Nochmals, es tut mir leid, und ich allein bin verantwortlich für die unnötige Negativität, die in den letzten Tagen aufkam. Das ist etwas, das ich nicht vergessen werde. Und es zeigt, welche Macht die Fans heute haben und zu Recht weiterhin haben werden.

Wenn es eine Sache gibt, die diese schreckliche Pandemie deutlich gezeigt hat, dann ist es, wie entscheidend die Fans für unseren Sport und für jeden Sport sind. Das zeigt sich in jedem leeren Stadion. Es war ein unglaublich hartes Jahr für uns alle; praktisch niemand ist davon verschont geblieben. Es ist wichtig, dass die Liverpooler Fußballfamilie intakt bleibt und sich mit lokalen Gesten der Freundlichkeit und Unterstützung dem verpflichtet, was wir weltweit von euch gesehen haben. Ich kann euch versprechen, dass ich alles in meiner Macht stehende tun werde, um das zu fördern.
"


Jamie Carragher ruft zum Besitzerwechsel auf

In der Fanszene wurde dieses Statement mit gemischten Gefühlen aufgenommen. Einerseits freuten sich einige über die selten offenen und ehrlichen Worte des sonst schweigenden Besitzers, andererseits fordern nun viele Fans für den versuchten Verrat Konsequenzen.
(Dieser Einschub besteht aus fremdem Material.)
Pathway figure: Signaling events in murine heart development and cardiac ESC differentiation
Paper: Building and Repairing the Heart: What Can We Learn from Embryonic Development?. Ana G. Freire, et al. Biomed Res Int. 2014;2014:679168. PMC4016833, Figure 1
Possible Homo sapiens genes, matched automatically to the figure's text: TBX5, SHF, ISL1, NODAL

Caption: Signaling events in murine heart development and cardiac ESC differentiation. In both systems, mesodermal induction from the epiblast is regulated by Wnt/β-catenin, Nodal/Activin, and BMP signaling pathways and correlates with Brachyury upregulation. Further commitment of mesodermal progenitors to cardiac mesoderm and consequent first heart field (FHF) formation require the inhibition of Wnt signaling and expression of BMPs. Similarly, in ESCs system, Notch pathway inhibits Wnt/β-catenin signaling and activates BMP to specify cardiac fates. Wnt/β-catenin signaling is then activated to allow proliferation and maintenance of the SHF, both in embryo and ESCs. Further differentiation from the cardiac crescent stage to the following morphogenic phases of embryonic heart development and, in parallel, the expression of cardiomyocyte differentiation genes in ESCs require inhibition of Wnt/β-catenin. In the embryo and ESCs, this is achieved by Notch and noncanonical Wnt signaling, which inhibit the effect of Wnt/β-catenin and instruct progenitor cells within the SHF to leave the proliferative state and start differentiating. ⊣ represents inhibitory effect; ⤾ represents maintenance of a proliferative state.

Zum letzteren Lager gehört auch Klub-Legende und TV-Experte Jamie Carragher. Der 43-jährige Ex-Fußballer erklärte bei Sky Sports, dass die Fenway Sports Group, die Henry anführt und zu der auch Prominente wie NBA-Superstar LeBron James gehören, als Besitzer nicht mehr tragbar ist.
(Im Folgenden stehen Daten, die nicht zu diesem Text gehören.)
MNXR103941: RE3515

Reaction: methanethiol + acrylate = 3-(methylsulfanyl)propanoate
Mass and charge balanced.
Compounds:
- methanethiol (MNXM652; chebi:16007), CH4S, charge 0, SMILES [H]SC([H])([H])[H]
- acrylate (MNXM728199; chebi:37080), C3H3O2, charge -1, SMILES C=CC(=O)[O-]
- 3-(methylsulfanyl)propanoate (MNXM727957; chebi:49016), C4H7O2S, charge -1, SMILES CSCCC(=O)[O-]

The same reaction in each source database:
- BiGG RE3515C (RE3515): Methanethiol CH4S + Acrylic acid = H+ + 3-(methylthio)propionate
- VMH RE3515C: 3-(methylthio)propionate => Methanethiol + acrylate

"Ich denke, die Situation mit Liverpools Besitzern ist so, dass ich nicht sehe, wie sie weitermachen können", sagte Carragher. "Natürlich können sie den Club nicht einfach verlassen, das Geschäft ist ja eine Menge Geld wert. Aber ich sehe keine Zukunft für die Eigentümer von FSG in Liverpool nach diesen Ereignissen. Man wird diese Geschichte niemals vergessen."